**EXTRACTED RECORDS**
AGORA2 Acinetobacter baumannii AB TG19617: Heme synthesis
Organism: Acinetobacter baumannii AB TG19617
9 reactions and 8 genes.

- Fe2+ + Protoporphyrin => 2 H+ + Protoheme in the cytosol. Ferrochelatase, Cytosol, encoded by B770_RS0110320.
- Farnesyl diphosphate + H2O + Protoheme => Heme O + Diphosphate in the cytosol. Heme O synthase (EC 2.5.1.-), encoded by B770_RS0103970.
- L-Glutamate 1-semialdehyde <=> 5-Amino-4-oxopentanoate in the cytosol. glutamate-1-semialdehyde aminotransferase (EC 5.4.3.8), encoded by B770_RS0115240.
- 2 5-Amino-4-oxopentanoate => 2 H2O + H+ + Porphobilinogen in the cytosol. Porphobilinogen Synthase (EC 4.2.1.24), encoded by B770_RS0118725.
- H2O + 4 Porphobilinogen => Hydroxymethylbilane + 4 Ammonium in the cytosol. Hydroxymethylbilane Synthase (EC 2.5.1.61, 4.3.1.8), encoded by B770_RS0105725.
- Hydroxymethylbilane => H2O + Uroporphyrinogen III in the cytosol. Uroporphyrinogen-Iii Synthase (EC 4.2.1.75), encoded by B770_RS0105730.
- 4 H+ + Uroporphyrinogen III => 4 CO2 + Coproporphyrinogen III in the cytosol. Uroporphyrinogen Decarboxylase (Uroporphyrinogen Iii) (EC 4.1.1.37), encoded by B770_RS0114865.
- Coproporphyrinogen III + 2 H+ + O2 => 2 CO2 + 2 H2O + Protoporphyrinogen IX in the cytosol. Coproporphyrinogen Oxidase (O2 Required) (EC 1.3.3.3), encoded by B770_RS0109275.
- UroporphyrinogenI + 4 H+ => 4 CO2 + Coproporphyrinogen I in the cytosol. uroporphyrinogen decarboxylase (uroporphyrinogen I) (EC 4.1.1.37), encoded by B770_RS0114865.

**WORK REQUEST**
Every line of the listing needs to be written out exactly.

**PROBLEM SOLUTION**
AGORA2 Acinetobacter baumannii AB TG19617: Heme synthesis
Organism: Acinetobacter baumannii AB TG19617
9 reactions and 8 genes.

- Fe2+ + Protoporphyrin => 2 H+ + Protoheme in the cytosol. Ferrochelatase, Cytosol, encoded by B770_RS0110320.
- Farnesyl diphosphate + H2O + Protoheme => Heme O + Diphosphate in the cytosol. Heme O synthase (EC 2.5.1.-), encoded by B770_RS0103970.
- L-Glutamate 1-semialdehyde <=> 5-Amino-4-oxopentanoate in the cytosol. glutamate-1-semialdehyde aminotransferase (EC 5.4.3.8), encoded by B770_RS0115240.
- 2 5-Amino-4-oxopentanoate => 2 H2O + H+ + Porphobilinogen in the cytosol. Porphobilinogen Synthase (EC 4.2.1.24), encoded by B770_RS0118725.
- H2O + 4 Porphobilinogen => Hydroxymethylbilane + 4 Ammonium in the cytosol. Hydroxymethylbilane Synthase (EC 2.5.1.61, 4.3.1.8), encoded by B770_RS0105725.
- Hydroxymethylbilane => H2O + Uroporphyrinogen III in the cytosol. Uroporphyrinogen-Iii Synthase (EC 4.2.1.75), encoded by B770_RS0105730.
- 4 H+ + Uroporphyrinogen III => 4 CO2 + Coproporphyrinogen III in the cytosol. Uroporphyrinogen Decarboxylase (Uroporphyrinogen Iii) (EC 4.1.1.37), encoded by B770_RS0114865.
- Coproporphyrinogen III + 2 H+ + O2 => 2 CO2 + 2 H2O + Protoporphyrinogen IX in the cytosol. Coproporphyrinogen Oxidase (O2 Required) (EC 1.3.3.3), encoded by B770_RS0109275.
- UroporphyrinogenI + 4 H+ => 4 CO2 + Coproporphyrinogen I in the cytosol. uroporphyrinogen decarboxylase (uroporphyrinogen I) (EC 4.1.1.37), encoded by B770_RS0114865.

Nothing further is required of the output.